A: I don’t really think about it in those terms. I very rarely ever come across something that I think is not a good fit. I try to keep the door open to pretty much everything. And that’s what makes work, if you want to call it that “work” in quotation marks, interesting and fun for me, because being focused on so many different things, as a composer, as an arranger, as a writer, as a trumpet player, as a piano player, an orchestrator — I have to keep the door open to all of those kinds of music. Whether it’s jazz, or classical, or rock music or the Red Hot Chili Peppers or anything to kind of exercise all of those muscles, if you will.

Q: How important is that mindset in your career?

A: I think it’s up to the individual. To me, it’s very important. I remember when I was growing up in Nebraska, I had some great teachers who, when I was in my formative years, reinforced that idea regularly. But that was when I was a trumpet student, I was really quite serious about playing trumpet in high school, and that mindset was emphasized as being important. And I think that’s why I’m able to do things I don’t know, keep it interesting. It’s been frequently asked about. I’ve been asked about the Red Hot Chili Peppers in doing a lot of these press things, from people asking from the perspective of like, ‘Oh, you’re Nate from Bright Eyes. That’s kind of weird.’ And to me, it’s not weird at all. Like, nothing’s weird.

Q: Let’s talk about “Down in the Weeds, Where the World Once Was”: With the folks you enlisted here — Flea, Jon Theodore — it’s clear you wanted to push yourselves rhythmically. What was your favorite part about bringing these guys in for the sessions?

A: They brought so much to the record, and that’s what we’re after. You know, they both [have], on one hand, different kinds of backgrounds, but on the other hand, very similar backgrounds. Flea has a pretty deep background in jazz, which is something that he and I bonded over quite a bit. And John is an incredibly deep musician … You want musicians to bring a lot of themselves to something like this, but also, they did a wonderful job of not playing or bringing ideas just for the sake of ideas, like variance in the service of the song, which is really what it’s all about. So it was wonderful.

Q: When we look at the album title, did you ever think that this would be the world that Bright Eyes returned to? How did the timing feel?

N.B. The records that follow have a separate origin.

Pathway: Ascorbate and aldarate metabolism - Bacillus sp. KICET-3
KEGG pathway bakc00053
Organism: Bacillus sp. KICET-3 (Prokaryotes > Bacteria > Bacilli > Bacillus)
Only part of this genome's gene assignments is listed here.
Class: Metabolism > Carbohydrate metabolism

Reactions
  5-Dehydro-4-deoxy-D-glucarate <=> 2,5-Dioxopentanoate. 5-Dehydro-4-deoxy-D-glucarate <=> 2,5-Dioxopentanoate + H2O + CO2 (R02279, EC 4.2.1.41). Catalysed by 5-dehydro-4-deoxyglucarate dehydratase: kdgD (R5H20_01740).
Membrane Lipid Metabolism in an organism or community that the file does not name
Subsystem of NT5045 (franciscozorrilla/melanie_screen_GEMs), a genome-scale metabolic model of an organism or community that the file does not name. It holds 13 reactions and 13 genes.
The model file names no subsystems; reactions are grouped by the subsystem or pathway that their identifiers have in BiGG, VMH, KEGG or MetaCyc.

reaction | equation | compartment | EC | gene rule | PMID
Acetyl-CoA carboxylase | Acetyl-CoA + ATP + Bicarbonate → ADP + H+ + Malonyl-CoA + Phosphate | cytosol | 6.4.1.2 | NZ_NNSR01000039_1_13 or (NZ_NNSR01000039_1_13 and NZ_NNSR01000039_1_15) or (NZ_NNSR01000039_1_14 and NZ_NNSR01000039_1_15) or (NZ_NNSR01000074_1_13 and NZ_NNSR01000074_1_14) or (NZ_NNSR01000039_1_11 and NZ_NNSR01000039_1_13 and NZ_NNSR01000039_1_15) or (NZ_NNSR01000039_1_11 and NZ_NNSR01000039_1_14 and NZ_NNSR01000039_1_15) or (NZ_NNSR01000039_1_13 and NZ_NNSR01000039_1_14 and NZ_NNSR01000039_1_15) or (NZ_NNSR01000039_1_11 and NZ_NNSR01000039_1_13 and NZ_NNSR01000039_1_14 and NZ_NNSR01000039_1_15) | -
Malonyl-CoA-ACP transacylase | Acyl carrier protein + Malonyl-CoA ⇌ CoA + Malonyl-[acyl-carrier protein] | cytosol | 2.3.1.86 | NZ_NNSR01000039_1_8 or NZ_NNSR01000069_1_43 or (NZ_NNSR01000039_1_8 and NZ_NNSR01000073_1_117) | -
Fatty acid biosynthesis (n-C12:0) | Acetoacetyl-ACP + 14 H+ + 4 Malonyl-[acyl-carrier protein] + 10 NADPH → 4 Acyl carrier protein + 4 CO2 + Dodecanoyl-ACP (n-C12:0ACP) + 5 H2O + 10 NADP+ | cytosol | - | NZ_NNSR01000069_1_44 | -
Acetyl-CoA ACP transacylase | Acyl carrier protein + Acetyl-CoA ⇌ Acetyl-ACP + CoA | cytosol | 2.3.1.86 | NZ_NNSR01000039_1_10 or NZ_NNSR01000069_1_43 or NZ_NNSR01000073_1_117 | -
Beta-ketoacyl-ACP synthase | Acetyl-ACP + H+ + Malonyl-[acyl-carrier protein] → Acyl carrier protein + Acetoacetyl-ACP + CO2 | cytosol | 2.3.1.86 | NZ_NNSR01000039_1_10 or NZ_NNSR01000069_1_44 | -
Fatty acid biosynthesis (n-C14:0) | Acetoacetyl-ACP + 17 H+ + 5 Malonyl-[acyl-carrier protein] + 12 NADPH → 5 Acyl carrier protein + 5 CO2 + 6 H2O + Myristoyl-ACP (n-C14:0ACP) + 12 NADP+ | cytosol | - | NZ_NNSR01000069_1_44 | -
Fatty acid biosynthesis (n-C16:0) | Acetoacetyl-ACP + 20 H+ + 6 Malonyl-[acyl-carrier protein] + 14 NADPH → 6 Acyl carrier protein + 6 CO2 + 7 H2O + 14 NADP+ + Palmitoyl-ACP (n-C16:0ACP) | cytosol | - | NZ_NNSR01000069_1_44 | -
Fatty acid biosynthesis (n-C18:1) | Acetoacetyl-ACP + 22 H+ + 7 Malonyl-[acyl-carrier protein] + 15 NADPH → 7 Acyl carrier protein + 7 CO2 + 8 H2O + 15 NADP+ + Cis-octadec-11-enoyl-[acyl-carrier protein] (n-C18:1) | cytosol | - | NZ_NNSR01000069_1_44 | -
3-hydroxy-myristoyl-ACP synthesis | Dodecanoyl-ACP (n-C12:0ACP) + 2 H+ + Malonyl-[acyl-carrier protein] + NADPH → (R)-3-Hydroxytetradecanoyl-[acyl-carrier protein] + Acyl carrier protein + CO2 + NADP+ | cytosol | - | NZ_NNSR01000039_1_10 or NZ_NNSR01000069_1_44 or (NZ_NNSR01000039_1_10 and NZ_NNSR01000069_1_45) | -
Beta-ketoacyl-ACP synthase (2) | Acetyl-CoA + H+ + Malonyl-[acyl-carrier protein] → Acetoacetyl-ACP + CO2 + CoA | cytosol | 2.3.1.180 | NZ_NNSR01000039_1_10 | -
Malonyl-ACP decarboxylase | H+ + Malonyl-[acyl-carrier protein] → Acetyl-ACP + CO2 | cytosol | 4.1.1.87 | NZ_NNSR01000039_1_10 | -
CDP-Diacylglycerol pyrophostatase (Ecoli) | H2O + 0.02 CDPdiacylglycerol (E coli) → CMP + 2 H+ + 0.02 Phosphatidate (E.coli) | cytosol | - | - | -
CDP-Diacylglycerol synthetase (Ecoli) | CTP + H+ + 0.02 Phosphatidate (E.coli) ⇌ Diphosphate + 0.02 CDPdiacylglycerol (E coli) | cytosol | - | NZ_NNSR01000026_1_41 | -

A: I suppose you can say it’s a little bit uncanny. We thought we were going to be touring all year. I think we all expected with the election and just this feeling of a growing sort of need for transformation in our world. That’s an undercurrent that’s always been part of the creative process of things. I suppose that’s when the title made a lot of sense. But in no way did anybody ever see this [happening] in the world.

Q: Finally, do you have any advice for young folks here considering a family move to Omaha or Lincoln — or just interested in trying their hand at starting a band?

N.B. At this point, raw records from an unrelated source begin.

Cardiolipin Biosynthesis CL(18:2(9Z,12Z)/16:1(9Z)/18:1(9Z)/18:4(6Z,9Z,12Z,15Z)) (PW300481)

Organism: Mus musculus
Category: Metabolic
Propagated by homology from PW218773

Description:
Cardiolipin (CL) is an important component of the inner mitochondrial membrane where it constitutes about 20% of the total lipid composition. It is essential for the optimal function of numerous enzymes that are involved in mitochondrial energy metabolism (Wikipedia). Cardiolipin biosynthesis occurs mainly in the mitochondria, but there also exists an alternative synthesis route for CDP-diacylglycerol that takes place in the endoplasmic reticulum. This second route may supplement this pathway. All membrane-localized enzymes are coloured dark green in the image. First, dihydroxyacetone phosphate (or glycerone phosphate) from glycolysis is used by the cytosolic enzyme glycerol-3-phosphate dehydrogenase [NAD(+)] to synthesize sn-glycerol 3-phosphate. Second, the mitochondrial outer membrane enzyme glycerol-3-phosphate acyltransferase esterifies an acyl-group to the sn-1 position of sn-glycerol 3-phosphate to form 1-acyl-sn-glycerol 3-phosphate (lysophosphatidic acid or LPA). Third, the enzyme 1-acyl-sn-glycerol-3-phosphate acyltransferase converts LPA into phosphatidic acid (PA or 1,2-diacyl-sn-glycerol 3-phosphate) by esterifying an acyl-group to the sn-2 position of the glycerol backbone. PA is then transferred to the inner mitochondrial membrane to continue cardiolipin synthesis. Fourth, magnesium-dependent phosphatidate cytidylyltransferase catalyzes the conversion of PA into CDP-diacylglycerol. Fifth, CDP-diacylglycerol--glycerol-3-phosphate 3-phosphatidyltransferase synthesizes phosphatidylglycerophosphate (PGP). Sixth, phosphatidylglycerophosphatase and protein-tyrosine phosphatase dephosphorylates PGP to form phosphatidylglycerol (PG). Last, cardiolipin synthase catalyzes the synthesis of cardiolipin by transferring a phosphatidyl group from a second CDP-diacylglycerol to PG. It requires a divalent metal cation cofactor.

Reactions among these elements:
1. Dihydroxyacetone phosphate + NADH => Glycerol 3-phosphate + NAD; catalysed by Glycerol-3-phosphate dehydrogenase [NAD(+)], cytoplasmic (Gpd1)
2. Linoleoyl-CoA + Glycerol 3-phosphate => Coenzyme A + LysoPA(18:2(9Z,12Z)/0:0); catalysed by Glycerol-3-phosphate acyltransferase (Gpam), glycerol-3-phosphate acyltransferase
3. LysoPA(18:2(9Z,12Z)/0:0) + Palmitoleyl-CoA => PA(18:2(9Z,12Z)/16:1(9Z)) + Coenzyme A; catalysed by 1-Acyl-sn-glycerol-3-phosphate acyltransferase epsilon (Agpat5)
4. Cytidine triphosphate + PA(18:2(9Z,12Z)/16:1(9Z)) => Pyrophosphate + CDP-DG(18:2(9Z,12Z)/16:1(9Z)); catalysed by Phosphatidate cytidylyltransferase 2 (Cds2)
5. CDP-DG(18:2(9Z,12Z)/16:1(9Z)) + Glycerol 3-phosphate => PGP(18:2(9Z,12Z)/16:1(9Z)) + Cytidine monophosphate; catalysed by CDP-diacylglycerol--glycerol-3-phosphate 3-phosphatidyltransferase, mitochondrial (Pgs1)

Proteins:
Glycerol-3-phosphate dehydrogenase [NAD(+)], cytoplasmic (Gpd1, P13707); Glycerol-3-phosphate dehydrogenase [NAD(+)], cytoplasmic (Gpd1, Q5DTS5); 1-Acyl-sn-glycerol-3-phosphate acyltransferase epsilon (Agpat5, Q9D1E8); 1-acyl-sn-glycerol-3-phosphate acyltransferase epsilon (Agpat5, Q8CGN6); Phosphatidate cytidylyltransferase 2 (Cds2, Q99L43); Phosphatidate cytidylyltransferase 2 (Cds2, Q6NSU1); CDP-diacylglycerol--glycerol-3-phosphate 3-phosphatidyltransferase, mitochondrial (Pgs1, Q8BHF7); CDP-diacylglycerol--glycerol-3-phosphate 3-phosphatidyltransferase, mitochondrial (Pgs1, Q8R4R7); Phosphatidylglycerophosphatase and protein-tyrosine phosphatase 1 (Ptpmt1, Q66GT5); Phosphatidylglycerophosphatase and protein-tyrosine phosphatase 1 (Ptpmt1, Q9D622); Glycerol-3-phosphate acyltransferase; Cardiolipin synthase

Genes in the diagram:
Gpam, Crls1

Metabolites:
CDP-DG(18:2(9Z,12Z)/16:1(9Z)); Coenzyme A; Cytidine monophosphate; Cytidine triphosphate; Dihydroxyacetone phosphate; Glycerol 3-phosphate; Hydrogen Ion; Linoleoyl-CoA; LysoPA(18:2(9Z,12Z)/0:0); NAD; NADH; PA(18:2(9Z,12Z)/16:1(9Z)); Palmitoleyl-CoA; PG(16:0/16:0); PGP(18:2(9Z,12Z)/16:1(9Z)); Phosphate; Pyrophosphate; Water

A: The only advice I would have is to seek out help from people in real life as much as possible. In real life and in real time, and I suppose that’s more difficult than it’s ever been. There’s really no substitute for that kind of connection and just interacting in real time with other musicians and exchanging ideas.

I feel fortunate enough to have grown up at a time when that was necessary. We were in a time when getting together with other kids was the thing to do when you’re playing music. Maybe not to sound like the old, traditional sort-of guy.

But now it’s so easy to get lost in Instagram, you know, making music through that medium and connecting that way. And I think, now more than ever, that’s become a necessary reality. But once the dust clears, and once it gets easier to make music with other people, I’d say that’d be my strongest recommendation: To connect as much as possible.